- WHAT YOU HAVE TO DO -
Which of the lines below hold "cytoplasmic"? Please return each one.
++++ SOURCE INFORMATION ++++
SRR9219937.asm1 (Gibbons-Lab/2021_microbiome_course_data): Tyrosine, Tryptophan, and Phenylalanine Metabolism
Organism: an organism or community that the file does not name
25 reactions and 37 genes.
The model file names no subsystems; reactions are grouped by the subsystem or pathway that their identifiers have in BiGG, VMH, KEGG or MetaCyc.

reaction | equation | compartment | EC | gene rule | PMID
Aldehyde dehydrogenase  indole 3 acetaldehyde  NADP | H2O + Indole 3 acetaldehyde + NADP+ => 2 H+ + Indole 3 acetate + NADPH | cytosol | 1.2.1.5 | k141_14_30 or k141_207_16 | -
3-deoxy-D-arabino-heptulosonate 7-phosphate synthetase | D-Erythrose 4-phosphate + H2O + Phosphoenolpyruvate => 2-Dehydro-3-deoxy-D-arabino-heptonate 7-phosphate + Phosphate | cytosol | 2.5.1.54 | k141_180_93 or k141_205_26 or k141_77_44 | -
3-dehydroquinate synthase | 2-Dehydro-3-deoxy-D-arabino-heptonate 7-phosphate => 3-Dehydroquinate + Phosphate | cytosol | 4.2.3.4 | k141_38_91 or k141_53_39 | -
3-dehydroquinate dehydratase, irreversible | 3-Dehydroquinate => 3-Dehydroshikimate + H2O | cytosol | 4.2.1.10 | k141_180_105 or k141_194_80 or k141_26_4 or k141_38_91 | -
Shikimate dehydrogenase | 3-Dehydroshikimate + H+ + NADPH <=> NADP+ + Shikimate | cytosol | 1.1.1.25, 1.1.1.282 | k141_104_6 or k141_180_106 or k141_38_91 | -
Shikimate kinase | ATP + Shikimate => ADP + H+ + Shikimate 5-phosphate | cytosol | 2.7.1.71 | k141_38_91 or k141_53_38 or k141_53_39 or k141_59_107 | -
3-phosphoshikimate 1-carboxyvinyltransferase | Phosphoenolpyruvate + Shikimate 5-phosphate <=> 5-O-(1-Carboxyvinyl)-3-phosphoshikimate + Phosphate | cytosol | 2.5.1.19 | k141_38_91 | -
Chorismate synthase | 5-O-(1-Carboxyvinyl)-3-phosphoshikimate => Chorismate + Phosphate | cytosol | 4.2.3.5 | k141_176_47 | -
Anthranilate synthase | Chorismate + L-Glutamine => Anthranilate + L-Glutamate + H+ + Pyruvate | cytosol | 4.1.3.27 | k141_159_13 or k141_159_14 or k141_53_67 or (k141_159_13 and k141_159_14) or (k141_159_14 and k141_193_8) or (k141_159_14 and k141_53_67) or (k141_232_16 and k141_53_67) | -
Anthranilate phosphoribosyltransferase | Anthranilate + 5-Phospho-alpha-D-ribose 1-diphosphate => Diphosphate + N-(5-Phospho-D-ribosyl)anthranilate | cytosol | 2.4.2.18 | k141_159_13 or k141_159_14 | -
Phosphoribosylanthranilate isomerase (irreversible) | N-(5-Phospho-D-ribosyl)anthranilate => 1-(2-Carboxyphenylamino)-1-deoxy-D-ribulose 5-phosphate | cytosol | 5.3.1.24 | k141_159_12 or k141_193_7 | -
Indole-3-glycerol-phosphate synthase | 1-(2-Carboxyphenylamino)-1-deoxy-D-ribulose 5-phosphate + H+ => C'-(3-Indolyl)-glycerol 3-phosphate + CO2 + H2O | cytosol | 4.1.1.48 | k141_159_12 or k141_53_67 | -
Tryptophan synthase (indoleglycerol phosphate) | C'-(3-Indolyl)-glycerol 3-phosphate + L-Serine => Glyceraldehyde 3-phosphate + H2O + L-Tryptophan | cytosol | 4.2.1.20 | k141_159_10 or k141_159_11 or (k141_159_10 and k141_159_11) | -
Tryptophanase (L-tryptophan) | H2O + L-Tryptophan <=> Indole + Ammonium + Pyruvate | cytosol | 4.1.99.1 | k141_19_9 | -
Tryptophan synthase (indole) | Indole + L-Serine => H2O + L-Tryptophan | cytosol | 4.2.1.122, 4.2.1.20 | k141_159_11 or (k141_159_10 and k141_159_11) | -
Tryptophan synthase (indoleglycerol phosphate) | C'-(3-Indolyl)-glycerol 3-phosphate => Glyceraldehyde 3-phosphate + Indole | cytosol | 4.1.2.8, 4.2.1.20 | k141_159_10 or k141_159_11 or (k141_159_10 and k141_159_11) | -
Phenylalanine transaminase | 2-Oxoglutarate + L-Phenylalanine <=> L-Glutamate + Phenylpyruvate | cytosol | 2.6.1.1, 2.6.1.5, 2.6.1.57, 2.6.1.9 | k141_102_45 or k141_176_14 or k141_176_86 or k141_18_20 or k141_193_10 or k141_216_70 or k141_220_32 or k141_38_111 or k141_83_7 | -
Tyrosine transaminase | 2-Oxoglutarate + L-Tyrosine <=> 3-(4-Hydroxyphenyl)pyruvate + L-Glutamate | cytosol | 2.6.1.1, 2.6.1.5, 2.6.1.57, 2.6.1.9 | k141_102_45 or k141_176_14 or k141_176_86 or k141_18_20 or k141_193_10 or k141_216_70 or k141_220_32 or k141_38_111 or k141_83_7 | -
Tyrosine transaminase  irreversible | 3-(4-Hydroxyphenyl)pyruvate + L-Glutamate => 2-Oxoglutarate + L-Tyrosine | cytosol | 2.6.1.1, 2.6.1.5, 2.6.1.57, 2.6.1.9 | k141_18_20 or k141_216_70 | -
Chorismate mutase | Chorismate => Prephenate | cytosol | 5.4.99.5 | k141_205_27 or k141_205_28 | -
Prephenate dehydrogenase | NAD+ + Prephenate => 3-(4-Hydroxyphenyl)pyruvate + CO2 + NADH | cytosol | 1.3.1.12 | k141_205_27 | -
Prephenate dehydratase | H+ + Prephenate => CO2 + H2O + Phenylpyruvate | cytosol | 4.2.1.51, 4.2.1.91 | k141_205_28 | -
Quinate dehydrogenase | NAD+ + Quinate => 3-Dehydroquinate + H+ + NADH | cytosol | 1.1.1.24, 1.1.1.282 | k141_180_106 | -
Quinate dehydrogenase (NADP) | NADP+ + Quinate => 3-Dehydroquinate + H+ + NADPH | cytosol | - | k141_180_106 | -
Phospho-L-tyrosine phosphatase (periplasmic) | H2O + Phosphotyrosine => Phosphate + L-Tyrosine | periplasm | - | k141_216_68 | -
++++
++++ SOURCE INFORMATION ++++
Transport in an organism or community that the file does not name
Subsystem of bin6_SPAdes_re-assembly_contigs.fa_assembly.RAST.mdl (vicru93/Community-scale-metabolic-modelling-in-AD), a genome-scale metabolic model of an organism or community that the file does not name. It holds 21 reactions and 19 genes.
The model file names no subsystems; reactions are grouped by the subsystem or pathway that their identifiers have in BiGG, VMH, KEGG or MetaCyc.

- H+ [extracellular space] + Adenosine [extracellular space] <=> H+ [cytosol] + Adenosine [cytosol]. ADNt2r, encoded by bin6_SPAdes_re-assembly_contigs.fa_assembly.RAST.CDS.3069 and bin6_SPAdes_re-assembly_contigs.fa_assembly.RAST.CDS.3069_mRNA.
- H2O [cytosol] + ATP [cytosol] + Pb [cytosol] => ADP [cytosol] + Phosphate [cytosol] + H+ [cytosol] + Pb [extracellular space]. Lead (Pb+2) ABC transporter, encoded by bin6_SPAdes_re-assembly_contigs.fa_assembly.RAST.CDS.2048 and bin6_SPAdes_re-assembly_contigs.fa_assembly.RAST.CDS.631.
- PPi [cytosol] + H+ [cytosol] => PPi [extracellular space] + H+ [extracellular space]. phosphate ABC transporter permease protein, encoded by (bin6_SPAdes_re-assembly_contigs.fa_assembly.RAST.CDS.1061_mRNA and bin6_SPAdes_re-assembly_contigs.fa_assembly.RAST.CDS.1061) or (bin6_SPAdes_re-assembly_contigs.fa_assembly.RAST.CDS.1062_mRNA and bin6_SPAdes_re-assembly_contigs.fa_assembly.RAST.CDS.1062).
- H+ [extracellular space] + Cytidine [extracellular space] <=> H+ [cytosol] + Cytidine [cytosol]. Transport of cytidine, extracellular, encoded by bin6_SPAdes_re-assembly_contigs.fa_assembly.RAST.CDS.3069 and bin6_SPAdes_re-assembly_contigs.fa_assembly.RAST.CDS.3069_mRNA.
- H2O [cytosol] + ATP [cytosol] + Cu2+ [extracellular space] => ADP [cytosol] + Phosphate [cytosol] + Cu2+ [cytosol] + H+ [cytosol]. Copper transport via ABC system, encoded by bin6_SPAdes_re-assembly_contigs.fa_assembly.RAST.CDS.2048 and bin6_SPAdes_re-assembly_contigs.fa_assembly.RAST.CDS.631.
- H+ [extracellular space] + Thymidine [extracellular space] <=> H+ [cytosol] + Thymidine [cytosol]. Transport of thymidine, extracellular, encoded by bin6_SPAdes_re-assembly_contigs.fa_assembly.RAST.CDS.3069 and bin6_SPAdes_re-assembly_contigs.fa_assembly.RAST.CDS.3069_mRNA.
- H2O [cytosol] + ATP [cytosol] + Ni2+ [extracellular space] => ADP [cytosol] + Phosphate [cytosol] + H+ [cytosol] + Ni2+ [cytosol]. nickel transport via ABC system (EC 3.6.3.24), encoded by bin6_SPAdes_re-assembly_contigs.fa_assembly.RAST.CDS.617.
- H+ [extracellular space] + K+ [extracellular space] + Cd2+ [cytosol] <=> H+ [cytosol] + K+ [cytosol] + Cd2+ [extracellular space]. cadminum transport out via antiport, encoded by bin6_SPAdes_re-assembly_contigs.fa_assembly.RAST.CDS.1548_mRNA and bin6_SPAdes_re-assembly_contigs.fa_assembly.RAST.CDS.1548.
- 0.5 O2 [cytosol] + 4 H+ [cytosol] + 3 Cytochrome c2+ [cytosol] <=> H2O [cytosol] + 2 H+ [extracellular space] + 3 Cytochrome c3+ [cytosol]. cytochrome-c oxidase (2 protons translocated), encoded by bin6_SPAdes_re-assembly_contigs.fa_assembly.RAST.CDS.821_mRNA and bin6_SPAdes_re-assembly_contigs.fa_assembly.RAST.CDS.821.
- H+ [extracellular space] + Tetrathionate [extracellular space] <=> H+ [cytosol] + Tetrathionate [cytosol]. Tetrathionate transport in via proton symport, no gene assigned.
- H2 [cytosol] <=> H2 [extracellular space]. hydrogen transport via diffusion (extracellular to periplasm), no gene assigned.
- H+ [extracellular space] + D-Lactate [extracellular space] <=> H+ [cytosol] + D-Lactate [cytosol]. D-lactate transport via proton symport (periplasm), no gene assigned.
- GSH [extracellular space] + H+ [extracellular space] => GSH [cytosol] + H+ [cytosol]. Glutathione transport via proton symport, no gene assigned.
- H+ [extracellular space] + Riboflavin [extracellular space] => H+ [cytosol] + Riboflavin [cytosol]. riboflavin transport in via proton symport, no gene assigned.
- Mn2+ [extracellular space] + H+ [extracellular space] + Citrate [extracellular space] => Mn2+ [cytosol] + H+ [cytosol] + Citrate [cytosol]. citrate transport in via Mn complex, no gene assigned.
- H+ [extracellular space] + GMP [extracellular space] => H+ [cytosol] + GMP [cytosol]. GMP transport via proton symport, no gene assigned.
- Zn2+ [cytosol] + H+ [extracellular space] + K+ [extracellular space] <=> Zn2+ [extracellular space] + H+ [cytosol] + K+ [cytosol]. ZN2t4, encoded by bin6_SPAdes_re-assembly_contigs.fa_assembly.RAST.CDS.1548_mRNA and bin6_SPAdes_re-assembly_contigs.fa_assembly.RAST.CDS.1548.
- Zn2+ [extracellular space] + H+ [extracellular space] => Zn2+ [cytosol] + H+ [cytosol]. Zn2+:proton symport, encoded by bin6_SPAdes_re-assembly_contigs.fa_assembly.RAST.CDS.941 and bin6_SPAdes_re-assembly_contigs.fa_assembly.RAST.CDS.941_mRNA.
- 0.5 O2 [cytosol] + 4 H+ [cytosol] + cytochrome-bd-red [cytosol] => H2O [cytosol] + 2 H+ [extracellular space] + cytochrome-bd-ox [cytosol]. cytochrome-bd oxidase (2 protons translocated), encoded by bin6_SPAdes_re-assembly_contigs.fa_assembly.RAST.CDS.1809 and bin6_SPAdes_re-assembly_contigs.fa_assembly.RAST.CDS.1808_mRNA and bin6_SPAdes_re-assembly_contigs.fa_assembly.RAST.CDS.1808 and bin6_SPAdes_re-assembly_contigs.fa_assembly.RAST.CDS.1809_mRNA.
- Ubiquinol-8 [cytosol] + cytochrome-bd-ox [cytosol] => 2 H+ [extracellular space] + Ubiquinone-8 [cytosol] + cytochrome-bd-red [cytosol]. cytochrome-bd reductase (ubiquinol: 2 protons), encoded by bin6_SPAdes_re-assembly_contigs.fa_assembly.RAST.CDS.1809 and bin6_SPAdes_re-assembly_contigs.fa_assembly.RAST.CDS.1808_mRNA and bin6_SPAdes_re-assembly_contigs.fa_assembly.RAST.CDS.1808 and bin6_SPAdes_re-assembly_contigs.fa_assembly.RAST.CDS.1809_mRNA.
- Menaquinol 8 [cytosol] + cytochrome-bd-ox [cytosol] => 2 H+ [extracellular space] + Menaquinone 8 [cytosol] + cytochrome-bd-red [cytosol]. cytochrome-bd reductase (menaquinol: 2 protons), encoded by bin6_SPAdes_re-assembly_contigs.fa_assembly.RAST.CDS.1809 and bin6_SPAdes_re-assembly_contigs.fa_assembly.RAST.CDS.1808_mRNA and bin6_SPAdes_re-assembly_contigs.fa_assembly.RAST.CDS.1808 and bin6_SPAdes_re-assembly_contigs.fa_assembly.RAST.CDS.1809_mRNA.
++++
++++ SOURCE INFORMATION ++++
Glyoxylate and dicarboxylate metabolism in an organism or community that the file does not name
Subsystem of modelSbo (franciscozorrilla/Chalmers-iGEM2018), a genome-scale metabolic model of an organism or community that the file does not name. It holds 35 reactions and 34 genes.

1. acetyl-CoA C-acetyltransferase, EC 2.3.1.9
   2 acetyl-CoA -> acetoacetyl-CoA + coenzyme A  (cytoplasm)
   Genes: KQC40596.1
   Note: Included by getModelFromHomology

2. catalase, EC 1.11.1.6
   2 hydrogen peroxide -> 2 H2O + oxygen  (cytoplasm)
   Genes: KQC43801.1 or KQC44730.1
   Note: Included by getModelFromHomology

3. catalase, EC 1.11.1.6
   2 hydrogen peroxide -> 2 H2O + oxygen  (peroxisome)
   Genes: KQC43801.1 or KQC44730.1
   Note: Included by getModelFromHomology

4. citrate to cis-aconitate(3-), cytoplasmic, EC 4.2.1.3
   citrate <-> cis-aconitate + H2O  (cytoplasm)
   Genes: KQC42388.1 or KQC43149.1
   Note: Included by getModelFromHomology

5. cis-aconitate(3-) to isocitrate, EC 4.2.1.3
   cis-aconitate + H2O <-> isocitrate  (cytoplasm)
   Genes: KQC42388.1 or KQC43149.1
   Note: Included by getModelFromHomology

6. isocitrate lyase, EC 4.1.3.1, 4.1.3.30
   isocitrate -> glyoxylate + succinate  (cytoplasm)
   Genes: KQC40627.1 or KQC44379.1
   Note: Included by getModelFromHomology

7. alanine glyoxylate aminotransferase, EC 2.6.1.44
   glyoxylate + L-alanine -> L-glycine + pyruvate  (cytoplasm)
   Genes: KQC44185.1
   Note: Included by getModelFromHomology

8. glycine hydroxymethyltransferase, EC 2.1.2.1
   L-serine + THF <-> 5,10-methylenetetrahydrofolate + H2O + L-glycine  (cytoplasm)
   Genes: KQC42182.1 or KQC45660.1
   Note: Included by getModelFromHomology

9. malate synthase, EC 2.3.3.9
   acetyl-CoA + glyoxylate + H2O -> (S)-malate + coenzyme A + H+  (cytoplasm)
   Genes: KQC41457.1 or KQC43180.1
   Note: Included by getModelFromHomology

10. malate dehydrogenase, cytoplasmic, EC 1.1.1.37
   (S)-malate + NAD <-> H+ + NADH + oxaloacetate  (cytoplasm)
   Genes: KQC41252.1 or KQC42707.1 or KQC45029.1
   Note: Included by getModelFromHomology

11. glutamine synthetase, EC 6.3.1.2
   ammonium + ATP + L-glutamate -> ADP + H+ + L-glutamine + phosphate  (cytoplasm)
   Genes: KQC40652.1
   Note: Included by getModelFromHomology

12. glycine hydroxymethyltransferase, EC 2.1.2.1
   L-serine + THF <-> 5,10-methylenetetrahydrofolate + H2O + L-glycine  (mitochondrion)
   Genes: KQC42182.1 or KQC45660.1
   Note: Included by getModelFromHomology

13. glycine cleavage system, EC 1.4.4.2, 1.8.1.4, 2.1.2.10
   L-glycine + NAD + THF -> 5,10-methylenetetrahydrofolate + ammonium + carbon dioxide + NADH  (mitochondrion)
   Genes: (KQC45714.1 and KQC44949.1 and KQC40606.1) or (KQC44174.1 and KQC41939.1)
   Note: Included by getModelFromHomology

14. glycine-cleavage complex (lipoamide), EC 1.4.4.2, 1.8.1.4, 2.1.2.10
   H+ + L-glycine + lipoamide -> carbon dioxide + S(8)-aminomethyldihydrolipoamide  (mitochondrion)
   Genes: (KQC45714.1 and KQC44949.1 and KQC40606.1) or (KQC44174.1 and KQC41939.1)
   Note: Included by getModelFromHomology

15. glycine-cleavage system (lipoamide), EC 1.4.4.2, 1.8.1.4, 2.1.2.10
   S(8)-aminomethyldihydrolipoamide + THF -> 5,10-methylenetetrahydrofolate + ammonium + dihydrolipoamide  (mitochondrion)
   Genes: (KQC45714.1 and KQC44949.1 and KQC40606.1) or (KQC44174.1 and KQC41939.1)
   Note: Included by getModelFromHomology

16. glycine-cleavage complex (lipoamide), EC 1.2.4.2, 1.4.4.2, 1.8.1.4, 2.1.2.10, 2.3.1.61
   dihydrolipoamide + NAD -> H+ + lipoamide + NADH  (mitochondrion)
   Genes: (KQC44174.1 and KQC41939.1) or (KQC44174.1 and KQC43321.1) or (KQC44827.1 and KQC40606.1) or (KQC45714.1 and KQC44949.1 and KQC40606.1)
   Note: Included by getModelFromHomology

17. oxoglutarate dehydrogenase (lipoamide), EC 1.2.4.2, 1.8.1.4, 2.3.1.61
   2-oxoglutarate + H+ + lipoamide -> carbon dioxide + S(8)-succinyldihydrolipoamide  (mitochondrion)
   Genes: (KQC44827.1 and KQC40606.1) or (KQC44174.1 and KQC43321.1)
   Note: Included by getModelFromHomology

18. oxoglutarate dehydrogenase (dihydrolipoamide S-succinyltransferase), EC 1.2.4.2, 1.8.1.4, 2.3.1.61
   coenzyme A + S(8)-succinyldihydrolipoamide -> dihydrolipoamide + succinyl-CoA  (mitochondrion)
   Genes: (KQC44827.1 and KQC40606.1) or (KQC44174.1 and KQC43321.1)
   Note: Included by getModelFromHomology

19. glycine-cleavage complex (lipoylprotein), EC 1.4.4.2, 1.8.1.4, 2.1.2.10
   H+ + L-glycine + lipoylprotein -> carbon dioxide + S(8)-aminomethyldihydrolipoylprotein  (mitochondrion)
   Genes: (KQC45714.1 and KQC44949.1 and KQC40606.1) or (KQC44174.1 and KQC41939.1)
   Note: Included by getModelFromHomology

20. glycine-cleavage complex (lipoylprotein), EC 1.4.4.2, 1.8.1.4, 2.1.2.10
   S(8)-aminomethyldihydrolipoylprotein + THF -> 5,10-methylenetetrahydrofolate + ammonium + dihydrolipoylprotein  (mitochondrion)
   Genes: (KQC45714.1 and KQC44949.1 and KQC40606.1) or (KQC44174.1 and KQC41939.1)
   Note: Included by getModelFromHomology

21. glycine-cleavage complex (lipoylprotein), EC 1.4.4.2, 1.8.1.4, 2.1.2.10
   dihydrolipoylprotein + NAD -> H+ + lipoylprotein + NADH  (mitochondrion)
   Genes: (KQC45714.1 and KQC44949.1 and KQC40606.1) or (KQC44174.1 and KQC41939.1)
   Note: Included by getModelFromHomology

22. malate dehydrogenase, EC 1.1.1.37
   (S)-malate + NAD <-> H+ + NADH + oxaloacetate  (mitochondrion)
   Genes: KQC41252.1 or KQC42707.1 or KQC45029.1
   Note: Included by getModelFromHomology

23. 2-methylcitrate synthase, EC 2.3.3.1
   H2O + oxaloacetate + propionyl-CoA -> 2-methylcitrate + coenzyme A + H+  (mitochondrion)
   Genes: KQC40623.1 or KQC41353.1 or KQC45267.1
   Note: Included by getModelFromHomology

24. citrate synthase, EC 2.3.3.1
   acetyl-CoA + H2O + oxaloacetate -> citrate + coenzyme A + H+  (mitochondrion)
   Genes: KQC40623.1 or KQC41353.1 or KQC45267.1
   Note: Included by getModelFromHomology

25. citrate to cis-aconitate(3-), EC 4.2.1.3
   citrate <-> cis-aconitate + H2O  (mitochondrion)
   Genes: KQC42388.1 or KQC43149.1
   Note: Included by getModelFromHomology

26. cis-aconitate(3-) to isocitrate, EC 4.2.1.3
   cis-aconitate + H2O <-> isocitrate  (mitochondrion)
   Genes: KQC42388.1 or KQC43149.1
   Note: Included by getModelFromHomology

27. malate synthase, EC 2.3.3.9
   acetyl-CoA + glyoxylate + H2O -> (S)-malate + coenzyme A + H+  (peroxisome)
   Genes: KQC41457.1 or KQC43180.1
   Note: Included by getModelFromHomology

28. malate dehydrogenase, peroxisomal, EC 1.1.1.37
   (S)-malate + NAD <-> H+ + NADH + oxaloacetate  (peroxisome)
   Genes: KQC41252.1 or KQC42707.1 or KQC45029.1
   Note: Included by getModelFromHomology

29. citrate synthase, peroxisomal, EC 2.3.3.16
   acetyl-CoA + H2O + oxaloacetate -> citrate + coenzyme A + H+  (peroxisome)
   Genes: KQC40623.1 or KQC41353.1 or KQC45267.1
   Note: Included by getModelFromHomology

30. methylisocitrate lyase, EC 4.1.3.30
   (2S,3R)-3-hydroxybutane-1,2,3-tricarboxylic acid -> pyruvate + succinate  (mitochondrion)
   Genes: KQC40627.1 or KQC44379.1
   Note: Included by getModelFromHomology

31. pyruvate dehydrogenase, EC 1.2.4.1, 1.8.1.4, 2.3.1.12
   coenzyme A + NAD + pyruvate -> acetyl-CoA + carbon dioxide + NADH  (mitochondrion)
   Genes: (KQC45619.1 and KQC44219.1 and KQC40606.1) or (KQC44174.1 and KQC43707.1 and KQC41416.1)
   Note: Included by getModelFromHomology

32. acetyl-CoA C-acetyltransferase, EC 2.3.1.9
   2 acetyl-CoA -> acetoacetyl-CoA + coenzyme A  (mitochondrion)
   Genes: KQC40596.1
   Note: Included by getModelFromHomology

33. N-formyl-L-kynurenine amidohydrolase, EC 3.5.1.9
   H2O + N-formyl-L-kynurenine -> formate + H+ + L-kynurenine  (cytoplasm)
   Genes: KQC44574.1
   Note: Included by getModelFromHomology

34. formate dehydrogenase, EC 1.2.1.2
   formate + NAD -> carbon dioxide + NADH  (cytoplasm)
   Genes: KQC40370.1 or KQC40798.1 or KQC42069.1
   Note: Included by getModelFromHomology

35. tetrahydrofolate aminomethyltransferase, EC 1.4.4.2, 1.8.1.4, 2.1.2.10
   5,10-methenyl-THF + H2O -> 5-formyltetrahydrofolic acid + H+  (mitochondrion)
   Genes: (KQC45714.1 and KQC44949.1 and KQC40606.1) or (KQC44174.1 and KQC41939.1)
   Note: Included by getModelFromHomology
++++
- REPLY -
4. citrate to cis-aconitate(3-), cytoplasmic, EC 4.2.1.3
10. malate dehydrogenase, cytoplasmic, EC 1.1.1.37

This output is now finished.